Por outro lado, a presente garantia foi posta em risco no âmbito do Regime Próprio de Previdência Social, a partir da nova redação proposta ao artigo 40, § 7º, isto porque ressalva a garantia do valor não ser inferior ao mínimo apenas nos casos quando a pensão se tratar de ‘única fonte de renda formal auferida pelo dependente’. Perceba-se:

Art. 40. O regime próprio de previdência social dos servidores titulares de cargos efetivos terá caráter contributivo e solidário, mediante contribuição do respectivo ente federativo, de servidores ativos, de aposentados e de pensionistas, observados critérios que preservem o equilíbrio financeiro e atuarial.

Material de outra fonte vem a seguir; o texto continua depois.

One subsystem of Parabacteroides distasonis ATCC 8503 (maitevs/proyecto_redes), a genome-scale metabolic model of Parabacteroides distasonis ATCC 8503: 44 reactions and 13 genes.
The model file names no subsystems; reactions are grouped by the subsystem or pathway that their identifiers have in BiGG, VMH, KEGG or MetaCyc.

1. Anteisopentadecanoyl-lipoteichoic acid synthesis (n=24), linked, unsubstituted
   24 CDP-glycerol + Diglucosyl-1,2 dianteisopentadecanoylglycerol <=> Anteisopentadecanoyllipoteichoic acid (n=24), linked, unsubstituted + 24 CMP + 24 Proton  (cytosol)
   Genes: 435591_18_peg_1375 or 435591_18_peg_3906

2. Anteisopentadecanoyl-lipoteichoic acid synthesis (n=24), linked, N-acetylglucosamine substituted
   Anteisopentadecanoyllipoteichoic acid (n=24), linked, unsubstituted + 24 UDP-N-acetyl-alpha-D-glucosamine(2-) <=> Anteisopentadecanoyllipoteichoic acid (n=24), linked,-N-acetyl-D-glucosamine + 24 Proton + 24 UDP  (cytosol)
   Genes: 435591_18_peg_15 or 435591_18_peg_3291 or 435591_18_peg_1631 or 435591_18_peg_300 or 435591_18_peg_1449 or 435591_18_peg_2262

3. Anteisopentadecanoyl-lipoteichoic acid synthesis n=24 linked glucose substituted
   Anteisopentadecanoyllipoteichoic acid (n=24), linked, unsubstituted + 24 UDPglucose <=> Anteisopentadecanoyllipoteichoic acid (n=24), linked, glucose substituted + 24 Proton + 24 UDP  (cytosol)
   Genes: 435591_18_peg_30 or 435591_18_peg_2851 or 435591_18_peg_1617

4. Anteisoheptadecanoyl-lipoteichoic acid synthesis (n=24), linked, unsubstituted
   24 CDP-glycerol + Diglucosyl-1,2 dianteisoheptadecanoylglycerol <=> Anteisoheptadecanoyllipoteichoic acid (n=24), linked, unsubstituted + 24 CMP + 24 Proton  (cytosol)
   Genes: 435591_18_peg_1375 or 435591_18_peg_3906

5. Anteisoheptadecanoyl-lipoteichoic acid synthesis (n=24), linked, N-acetylglucosamine substituted
   Anteisoheptadecanoyllipoteichoic acid (n=24), linked, unsubstituted + 24 UDP-N-acetyl-alpha-D-glucosamine(2-) <=> Anteisoheptadecanoyllipoteichoic acid (n=24), linked,-N-acetyl-D-glucosamine + 24 Proton + 24 UDP  (cytosol)
   Genes: 435591_18_peg_15 or 435591_18_peg_3291 or 435591_18_peg_1631 or 435591_18_peg_300 or 435591_18_peg_1449 or 435591_18_peg_2262

6. Anteisoheptadecanoyl-lipoteichoic acid synthesis n=24 linked glucose substituted
   Anteisoheptadecanoyllipoteichoic acid (n=24), linked, unsubstituted + 24 UDPglucose <=> Anteisoheptadecanoyllipoteichoic acid (n=24), linked, glucose substituted + 24 Proton + 24 UDP  (cytosol)
   Genes: 435591_18_peg_30 or 435591_18_peg_2851 or 435591_18_peg_1617

7. Peptidoglycan subunit synthesis
   Proton + Peptidoglycan polymer (n-1 subunits) + Undecaprenyl-diphospho-N-acetylmuramoyl-(N-acetylglucosamine)-L-ala-D-glu-meso-2,6-diaminopimeloyl-D-ala-D-ala => Carbon dioxide + Peptidoglycan polymer (n subunits) + Undecaprenyl diphosphate  (cytosol)
   Genes: 435591_18_peg_952

8. Isoheptadecanoyl-UDP-glucosyltransferase (monoglucosyl)
   1,2-Diisoheptadecanoyl-sn-glycerol + UDPglucose <=> Proton + Monoglucosyl-1,2 diisoheptadecanoylglycerol + UDP  (cytosol)
   Genes: 435591_18_peg_1875

9. Isoheptadecanoyl-UDP-glucosyltransferase (diglucosyl)
   Monoglucosyl-1,2 diisoheptadecanoylglycerol + UDPglucose <=> Diglucosyl-1,2 diisoheptadecanoylglycerol + Proton + UDP  (cytosol)
   Genes: 435591_18_peg_1875

10. Isoheptadecanoyl-lipoteichoic acid synthesis (n=24), linked, unsubstituted
   24 CDP-glycerol + Diglucosyl-1,2 diisoheptadecanoylglycerol <=> 24 CMP + 24 Proton + Isoheptadecanoyllipoteichoic acid (n=24), linked, unsubstituted  (cytosol)
   Genes: 435591_18_peg_1375 or 435591_18_peg_3906
Reaction sequence 2:
1) Acetyl-CoA + Oxaloacetate <=> Citrate. Citrate + CoA <=> Acetyl-CoA + H2O + Oxaloacetate (R00351, EC 2.3.3.1, 2.3.3.5). Catalysed by citrate synthase: gltA (PXX05_04820); 2-methylcitrate synthase: prpC (PXX05_06090).
2) Citrate => Isocitrate. Citrate <=> cis-Aconitate + H2O (R01325, EC 4.2.1.3). Catalysed by aconitate hydratase A / 2-methylisocitrate dehydratase: acnA (PXX05_06780). Then: Isocitrate <=> cis-Aconitate + H2O (R01900, EC 4.2.1.3). Catalysed by aconitate hydratase A / 2-methylisocitrate dehydratase: acnA. Alternatively: Citrate <=> Isocitrate (R01324, EC 4.2.1.3). Catalysed by aconitate hydratase A / 2-methylisocitrate dehydratase: acnA.
3) Isocitrate => 2-Oxoglutarate. Isocitrate + NADP+ <=> Oxalosuccinate + NADPH + H+ (R01899, EC 1.1.1.42). Catalysed by isocitrate dehydrogenase: icd (PXX05_07805). Then: Oxalosuccinate <=> 2-Oxoglutarate + CO2 (R00268, EC 1.1.1.42). Catalysed by isocitrate dehydrogenase: icd. Alternatively: Isocitrate + NADP+ <=> 2-Oxoglutarate + CO2 + NADPH + H+ (R00267, EC 1.1.1.42). Catalysed by isocitrate dehydrogenase: icd.
4) 2-Oxoglutarate + Enzyme N6-(lipoyl)lysine => [Dihydrolipoyllysine-residue succinyltransferase] S-succinyldihydrolipoyllysine. 2-Oxoglutarate + Thiamin diphosphate <=> 3-Carboxy-1-hydroxypropyl-ThPP + CO2 (R00621, EC 1.2.4.2). Catalysed by 2-oxoglutarate dehydrogenase E1 component: PXX05_15070. Then: 3-Carboxy-1-hydroxypropyl-ThPP + Enzyme N6-(lipoyl)lysine <=> [Dihydrolipoyllysine-residue succinyltransferase] S-succinyldihydrolipoyllysine + Thiamin diphosphate (R03316, EC 1.2.4.2). Catalysed by 2-oxoglutarate dehydrogenase E1 component: PXX05_15070. Alternatively: 2-Oxoglutarate + Enzyme N6-(lipoyl)lysine <=> [Dihydrolipoyllysine-residue succinyltransferase] S-succinyldihydrolipoyllysine + CO2 (R01700, EC 1.2.4.2). Catalysed by 2-oxoglutarate dehydrogenase E1 component: PXX05_15070.
5) [Dihydrolipoyllysine-residue succinyltransferase] S-succinyldihydrolipoyllysine => Succinyl-CoA + Enzyme N6-(dihydrolipoyl)lysine. Succinyl-CoA + Enzyme N6-(dihydrolipoyl)lysine <=> CoA + [Dihydrolipoyllysine-residue succinyltransferase] S-succinyldihydrolipoyllysine (R02570, EC 2.3.1.61). Catalysed by 2-oxoglutarate dehydrogenase E2 component (dihydrolipoamide succinyltransferase): odhB (PXX05_15075).
6) Enzyme N6-(dihydrolipoyl)lysine => Enzyme N6-(lipoyl)lysine. Enzyme N6-(dihydrolipoyl)lysine + NAD+ <=> Enzyme N6-(lipoyl)lysine + NADH + H+ (R07618, EC 1.8.1.4). Catalysed by dihydrolipoyl dehydrogenase: lpdA (PXX05_04765).
Alternative to steps 4-5: 2-Oxoglutarate <=> Succinyl-CoA. 2 Reduced ferredoxin + Succinyl-CoA + CO2 + 2 H+ <=> 2 Oxidized ferredoxin + 2-Oxoglutarate + CoA (R01197, EC 1.2.7.11, 1.2.7.3). Catalysed by 2-oxoglutarate/2-oxoacid ferredoxin oxidoreductase subunit alpha: PXX05_03525; 2-oxoglutarate/2-oxoacid ferredoxin oxidoreductase subunit beta: PXX05_03530.
7) Succinyl-CoA <=> Succinate. ATP + Succinate + CoA <=> ADP + Orthophosphate + Succinyl-CoA (R00405, EC 6.2.1.5). Catalysed by succinyl-CoA synthetase alpha subunit: sucD (PXX05_00010); succinyl-CoA synthetase beta subunit: sucC (PXX05_00005).
8) Succinate <=> Fumarate. Quinone + Succinate <=> Hydroquinone + Fumarate (R02164, EC 1.3.5.1). Catalysed by succinate dehydrogenase flavoprotein subunit: sdhA (PXX05_15060); succinate dehydrogenase iron-sulfur subunit: PXX05_15065; succinate dehydrogenase cytochrome b subunit: sdhC (PXX05_15050); succinate dehydrogenase membrane anchor subunit: sdhD (PXX05_15055).
9) Fumarate <=> (S)-Malate. (S)-Malate <=> Fumarate + H2O (R01082, EC 4.2.1.2). Catalysed by fumarate hydratase, class II: fumC (PXX05_13905).
10) (S)-Malate <=> Oxaloacetate. (S)-Malate + NAD+ <=> Oxaloacetate + NADH + H+ (R00342, EC 1.1.1.37). Catalysed by malate dehydrogenase: PXX05_01070.
2702.149 (emmamglass/Gardnerella_Pangenome): Biosynthesis of unsaturated fatty acids
Organism: Gardnerella vaginalis
11 reactions and 2 genes.
The model file names no subsystems; reactions are grouped by the subsystem or pathway that their identifiers have in BiGG, VMH, KEGG or MetaCyc.

reaction | equation | compartment | EC | gene rule | PMID
rxn11714 | (5Z,8Z,11Z,14Z,17Z)-Icosapentaenoyl-CoA + H2O → Eicosapentaenoic acid + CoA + H+ | cytosol | 3.1.2.2 | sper:EW093_07135 | -
rxn11717 | 8,11,14-Icosatrienoyl-CoA + H2O → 8,11,14-Icosatrienoate + CoA + H+ | cytosol | 3.1.2.2 | sper:EW093_07135 | -
Arachidoyl-Coa Hydrolase | Icosanoyl-CoA + H2O → Arachidic acid + CoA + H+ | cytosol | 3.1.2.2 | sper:EW093_07135 | -
Oleoyl-CoA hydrolase | Oleoyl-CoA + H2O → Oleate + CoA + H+ | cytosol | 3.1.2.-, 3.1.2.2 | sper:EW093_07135 | -
rxn11713 | alpha-Linolenoyl-CoA + H2O → Linolenate + CoA + H+ | cytosol | 3.1.2.2 | sper:EW093_07135 | -
Stearoyl-CoA hydrolase | strcoa + H2O → ocdca + CoA + H+ | cytosol | 3.1.2.2 | sper:EW093_07135 | -
rxn11715 | (4Z,7Z,10Z,13Z,16Z,19Z)-Docosahexaenoyl-CoA + H2O → Docosahexaenoic acid + CoA + H+ | cytosol | 3.1.2.2 | sper:EW093_07135 | -
LINOLEOYL-RXN | Linoleoyl-CoA + H2O → Linoleate + CoA + H+ | cytosol | 3.1.2.-, 3.1.2.2 | sper:EW093_07135 | -
rxn11716 | gamma-Linolenoyl-CoA + H2O → Gamolenic acid + CoA + H+ | cytosol | 3.1.2.2 | sper:EW093_07135 | -
R08183 | Arachidonyl-CoA + H2O → Arachidonate + CoA + H+ | cytosol | 3.1.2.2 | sper:EW093_07135 | -
rxn07573 | 3-Oxostearoyl-CoA + NADPH + H+ ⇌ 3-Hydroxystearoyl-CoA + NADP | cytosol | 1.1.1.- | dwd:DSCW_59060 | -
Coenzyme A biosynthesis, archaea, 2-oxoisovalerate => 4-phosphopantoate => CoA (module M00914, complete in this genome):
1. 3-Methyl-2-oxobutanoic acid => 2-Dehydropantoate. 5,10-Methylenetetrahydrofolate + 3-Methyl-2-oxobutanoic acid + H2O <=> Tetrahydrofolate + 2-Dehydropantoate (R01226, EC 2.1.2.11). Catalysed by 3-methyl-2-oxobutanoate hydroxymethyltransferase: panB (HFX_2716).
2. 2-Dehydropantoate => (R)-Pantoate. (R)-Pantoate + NADP+ <=> 2-Dehydropantoate + NADPH + H+ (R02472, EC 1.1.1.169). Catalysed by 2-dehydropantoate 2-reductase: apbA (HFX_0077).
3. (R)-Pantoate => (R)-4-Phosphopantoate. ATP + (R)-Pantoate <=> ADP + (R)-4-Phosphopantoate (R09378, EC 2.7.1.169). Catalysed by pantoate kinase: HFX_0638.
4. (R)-4-Phosphopantoate => D-4'-Phosphopantothenate. ATP + (R)-4-Phosphopantoate + beta-Alanine <=> AMP + Diphosphate + D-4'-Phosphopantothenate (R09379, EC 6.3.2.36). Catalysed by 4-phosphopantoate---beta-alanine ligase: HFX_0637.
5. D-4'-Phosphopantothenate => (R)-4'-Phosphopantothenoyl-L-cysteine. CTP + D-4'-Phosphopantothenate + L-Cysteine <=> CMP + Diphosphate + (R)-4'-Phosphopantothenoyl-L-cysteine (R04231, EC 6.3.2.5). Catalysed by phosphopantothenoylcysteine decarboxylase / phosphopantothenate---cysteine ligase: dfp (HFX_1062).
6. (R)-4'-Phosphopantothenoyl-L-cysteine => Pantetheine 4'-phosphate. (R)-4'-Phosphopantothenoyl-L-cysteine <=> Pantetheine 4'-phosphate + CO2 (R03269, EC 4.1.1.36). Catalysed by phosphopantothenoylcysteine decarboxylase / phosphopantothenate---cysteine ligase: dfp.
7. Pantetheine 4'-phosphate => Dephospho-CoA. ATP + Pantetheine 4'-phosphate <=> Diphosphate + Dephospho-CoA (R03035, EC 2.7.7.3). Catalysed by pantetheine-phosphate adenylyltransferase: ppaT (HFX_1759), coaD1 (HFX_6432).
8. Dephospho-CoA => CoA. GTP + Dephospho-CoA <=> GDP + CoA (R12608, EC 2.7.1.237). Catalysed by GTP-dependent dephospho-CoA kinase: HFX_1988.

De novo pyrimidine biosynthesis, glutamine (+ PRPP) => UMP (module M00051, complete in this genome):
1. L-Glutamine => Carbamoyl phosphate. 2 ATP + L-Glutamine + HCO3- + H2O <=> 2 ADP + Orthophosphate + L-Glutamate + Carbamoyl phosphate (R00575, EC 6.3.5.5). Catalysed by carbamoyl-phosphate synthase large subunit: carB (HFX_2368); carbamoyl-phosphate synthase small subunit: carA (HFX_2521).
2. Carbamoyl phosphate => N-Carbamoyl-L-aspartate. Carbamoyl phosphate + L-Aspartate <=> Orthophosphate + N-Carbamoyl-L-aspartate (R01397, EC 2.1.3.2). Catalysed by aspartate carbamoyltransferase catalytic subunit: pyrB (HFX_1519); aspartate carbamoyltransferase regulatory subunit: pyrI (HFX_1520).
3. N-Carbamoyl-L-aspartate => (S)-Dihydroorotate. (S)-Dihydroorotate + H2O <=> N-Carbamoyl-L-aspartate (R01993, EC 3.5.2.3). Catalysed by dihydroorotase: pyrC (HFX_1890).
4. (S)-Dihydroorotate => Orotate. (S)-Dihydroorotate + Quinone <=> Orotate + Hydroquinone (R01868, EC 1.3.5.2). Catalysed by dihydroorotate dehydrogenase: pyrD (HFX_2936).
5. Orotate + 5-Phospho-alpha-D-ribose 1-diphosphate => Orotidine 5'-phosphate. Orotidine 5'-phosphate + Diphosphate <=> Orotate + 5-Phospho-alpha-D-ribose 1-diphosphate (R01870, EC 2.4.2.10). Catalysed by orotate phosphoribosyltransferase: pyrE (HFX_0318).
6. Orotidine 5'-phosphate => UMP. Orotidine 5'-phosphate <=> UMP + CO2 (R00965, EC 4.1.1.23). Catalysed by orotidine-5'-phosphate decarboxylase: pyrF (HFX_2603).
One subsystem of Generated from BioCyc Pathway/Genome Database (SystemsBioinformatics/pub-data), a genome-scale metabolic model of Pseudomonas putida KT2440: 3 reactions and 2 genes.
The model file names no subsystems; reactions are grouped by the subsystem or pathway that their identifiers have in BiGG, VMH, KEGG or MetaCyc.

reaction | equation | compartment | EC | gene rule | PMID
PGLUCISOM-RXN-GLC-6-P//FRUCTOSE-6P.21. | beta-D-glucose 6-phosphate <-> beta-D-fructofuranose 6-phosphate | CCO-CYTOSOL | 5.3.1.9 | (PP_1808) or (PP_4701) | -
PGLUCISOM-RXN-ALPHA-GLC-6-P//FRUCTOSE-6P.27. | alpha-D-glucose 6-phosphate <-> beta-D-fructofuranose 6-phosphate | CCO-CYTOSOL | 5.3.1.9 | (PP_1808) or (PP_4701) | -
beta-D-Glucose 6-phosphate ketol-isomerase | D-glucopyranose 6-phosphate <-> beta-D-fructofuranose 6-phosphate | CCO-CYTOSOL | 5.3.1.9 | (PP_1808) or (PP_4701) | -

Genes: PP_1808, PP_4701

Subsystem: UDPNAGSYN-PWY, OANTIGEN-PWY, PWY-5659
One subsystem of Lactobacillus agilis strain UMNLA4 (Tjmoutinho/Lactobacillus), a genome-scale metabolic model of Ligilactobacillus agilis: 7 reactions and 4 genes.
The model file names no subsystems; reactions are grouped by the subsystem or pathway that their identifiers have in BiGG, VMH, KEGG or MetaCyc.

reaction | equation | compartment | EC | gene rule | PMID
N6-Acetyl-LL-2,6-diaminoheptanedioate amidohydrolase | H2O + N-acetyl-LL-2,6-diaminopimelate ⇌ Acetate + LL-2,6-Diaminopimelate | cytosol | 3.5.1.47 | 1601_._13_._peg_._1047 | -
LL-2,6-Diaminoheptanedioate 2-epimerase | LL-2,6-Diaminopimelate ⇌ meso-2,6-Diaminopimelate | cytosol | 5.1.1.7 | 1601_._13_._peg_._1198 | -
meso-2,6-diaminoheptanedioate carboxy-lyase (L-lysine-forming) | H+ + meso-2,6-Diaminopimelate ⇌ CO2 + L-Lysine | cytosol | 4.1.1.20 | 1601_._13_._peg_._138 | -
UDP-N-acetylmuramoyl-L-alanyl-D-glutamate:(L)-meso-2,6-diaminoheptanedioate gamma-ligase (ADP-forming) | ATP + meso-2,6-Diaminopimelate + UDP-N-acetylmuramoyl-L-alanyl-D-glutamate → ADP + Phosphate + H+ + UDP-N-acetylmuramoyl-L-alanyl-D-gamma-glutamyl-meso-2-6-diaminopimelate | cytosol | 6.3.2.13 | - | -
UDP-N-acetylmuramoyl-L-alanyl-D-glutamyl-meso-2,6-diaminoheptanedioate:D-alanyl-D-alanine ligase(ADP-forming) | ATP + Ala-Ala + UDP-N-acetylmuramoyl-L-alanyl-D-gamma-glutamyl-meso-2-6-diaminopimelate → ADP + Phosphate + H+ + UDP-N-acetylmuramoyl-L-alanyl-D-glutamyl-6-carboxy-L-lysyl-D-alanyl- D-alanine | cytosol | 6.3.2.10, 6.3.2.15 | - | -
rxn03012 | L-2-Amino-6-oxopimelate → H2O + H+ + tetrahydrodipicolinate | cytosol | 3.5.99.- | - | -
Acetyl-CoA:L-2,3,4,5-tetrahydrodipicolinate N2-acetyltransferase | H2O + Acetyl-CoA + tetrahydrodipicolinate ⇌ CoA + L-2-Acetamido-6-oxopimelate | cytosol | 2.3.1.89 | 1601_._13_._peg_._1048 | -

Subsystem: Lysine biosynthesis
1. Formate dehydrogenase, EC 1.2.1.2
   Formate + Nicotinamide adenine dinucleotide => CO2 + Nicotinamide adenine dinucleotide - reduced  (cytosol)
   Genes: k141_102_86 or k141_168_73 or k141_217_9 or k141_39_3 or k141_99_44 or (k141_147_72 and k141_39_3) or (k141_147_74 and k141_147_75 and k141_147_76 and k141_147_77)
Subsystem: Methane metabolism

1. Ferredoxin---NADP+ reductase, EC 1.18.1.2
   2 Reduced ferredoxin + H+ + Nicotinamide adenine dinucleotide phosphate <=> 2 Oxidized ferredoxin + Nicotinamide adenine dinucleotide phosphate - reduced  (cytosol)
   Genes: k141_190_94 or (k141_15_39 and k141_190_94)
Subsystem: Photosynthesis

1. Farnesyltranstransferase, EC 2.5.1.29
   Farnesyl diphosphate + Isopentenyl diphosphate => Geranylgeranyl diphosphate + Diphosphate  (cytosol)
   Genes: k141_227_29 or k141_44_47 or k141_53_30
Subsystem: Cholesterol metabolism

1. D-glucarate transport via proton symport, reversible
   D-Glucarate [extracellular space] + H+ [extracellular space] => D-Glucarate [cytosol] + H+ [cytosol]
   Genes: k141_230_12
2. 4-aminobutyrate/glutamate antiport
   4-Aminobutanoate [cytosol] + L-Glutamate [extracellular space] <=> 4-Aminobutanoate [extracellular space] + L-Glutamate [cytosol]
   Genes: k141_98_2
Subsystem: Putative Transporters

1. Glucan hydrolysis by beta-1,4- and beta-1,3 glucosidase
   Beta-1,3/1,4-glucan (Barley, n=4, Glc beta1->3,4 Glc) + 3 H2O => 4 D-Glucose  (cytosol)
   Genes: k141_114_141
2. Glucan hydrolysis by beta-1,4- and beta-1,3 glucosidase
   Beta-1,3/1,4-glucan (Barley, n=6, Glc beta1->3,4 Glc) + 5 H2O => 6 D-Glucose  (cytosol)
   Genes: k141_114_141
Subsystem: Glucan Metabolism

1. Glyoxalase I; Ni-dependent, EC 4.4.1.5
   (R)-S-Lactoylglutathione <=> Reduced glutathione + Methylglyoxal  (cytosol)
   Genes: k141_42_16
Subsystem: Calvin cycle/Pentose phosphate pathway

1. Bidirectional [NiFe] Hydrogenase, EC 1.12.1.3, 1.12.1.5
   H+ + Nicotinamide adenine dinucleotide phosphate - reduced <=> Hydrogen + Nicotinamide adenine dinucleotide phosphate  (cytosol)
   Genes: k141_15_64 and k141_51_14
Subsystem: Hydrogen production

1. Trans-hexaprenyltranstransferase, EC 2.5.1.-
   All trans Hexaprenyl diphosphate + Isopentenyl diphosphate => All-trans-Heptaprenyl diphosphate + Diphosphate  (cytosol)
   Genes: k141_53_30
Subsystem: Teichoic acid biosynthesis

1. 2-hydroxyhepta-2,4-diene-1,7-dioate isomerase
   2-Hydroxyhepta-2-4-dienedioate <=> 2-Oxohept-3-ene-1,7-dioate  (cytosol)
   Genes: k141_13_83
2. 2-oxo-hept-3-ene-1,7-dioate hydratase, EC 4.2.1.-
   2-Oxohept-3-ene-1,7-dioate + H2O => 2,4-Dihydroxyhept-2-enedioate  (cytosol)
   Genes: k141_103_19
Subsystem: Tyrosine metabolism

1. IBTOLt
   Isobutanol [cytosol] => Isobutanol [extracellular space]
2. Inorganic phosphate exchange, diffusion
   Phosphate [cytosol] => Phosphate [extracellular space]
   Genes: k141_46_77
Subsystem: Transport of unknown mechanism

1. Isocitrate dehydrogenase (NAD), EC 1.1.1.286, 1.1.1.41
   Isocitrate + Nicotinamide adenine dinucleotide <=> 2-Oxoglutarate + CO2 + Nicotinamide adenine dinucleotide - reduced  (cytosol)
   Genes: k141_13_103
Subsystem: Citrate cycle (TCA cycle)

[…] § 7º Observado o disposto no § 2º do art. 201, quando se tratar da única fonte de renda formal auferida pelo dependente, o benefício de pensão por morte será concedido nos termos de lei do respectivo ente federativo, a qual tratará de forma diferenciada a hipótese de morte dos servidores de que trata o § 4º-B decorrente de agressão sofrida no exercício ou em razão da função.

Assim, na hipótese do dependente possuir renda mensal igual ou superior a um salário mínimo, pode haver o afastamento da garantia do dependente receber pensão por morte em valor não inferior ao mínimo. Se a situação ora analisada se confirmar, é possível que diversos benefícios fiquem aquém do patamar mínimo, sobretudo considerando as novas regras de cálculo (cota familiar de 50%, mais 10% por dependente habilitado).

Por outro lado, vislumbra-se a tendência para reafirmação do valor da pensão por morte em valor não inferior ao mínimo por meio da PEC Paralela (Proposta de Emenda à Constituição nº 133 de 2019). Durante sua tramitação até a presente data, foi acatada, na forma de subemenda, a manutenção do piso de um salário mínimo para a pensão de servidores, que passaria a ter a seguinte redação:

Art. 40.

[…] § 7º Observado o disposto no § 2º do art. 201, o benefício de pensão por morte será concedido nos termos de lei do respectivo ente federativo, a qual tratará de forma diferenciada a hipótese de morte dos servidores de que trata o § 4º-B decorrente de agressão sofrida no exercício ou em razão da função.

Ressalve-se que a garantia de valor não inferior ao salário mínimo diz respeito ao salário de benefício da pensão por morte (independentemente do percentual), excluindo dessa garantia o valor das cotas-partes, que podem ser inferiores ao mínimo, como já ocorre atualmente.

A matéria em comento tem gerado muitas dúvidas e discussões a respeito, de forma que, mesmo aprovada a EC nº 103/2019, é possível que seja alterada na PEC Paralela e também regulamentada por legislação infraconstitucional. Não se deve olvidar, todavia, que a pensão por morte é um benefício previdenciário que instiga sensibilidade por parte do legislador, visto que a adoção de critérios estritamente legais e com viés econômicos não são suficientes para garantir a proteção social, especialmente tratando-se de benesse de caráter alimentar, destinada a prover a subsistência do dependente.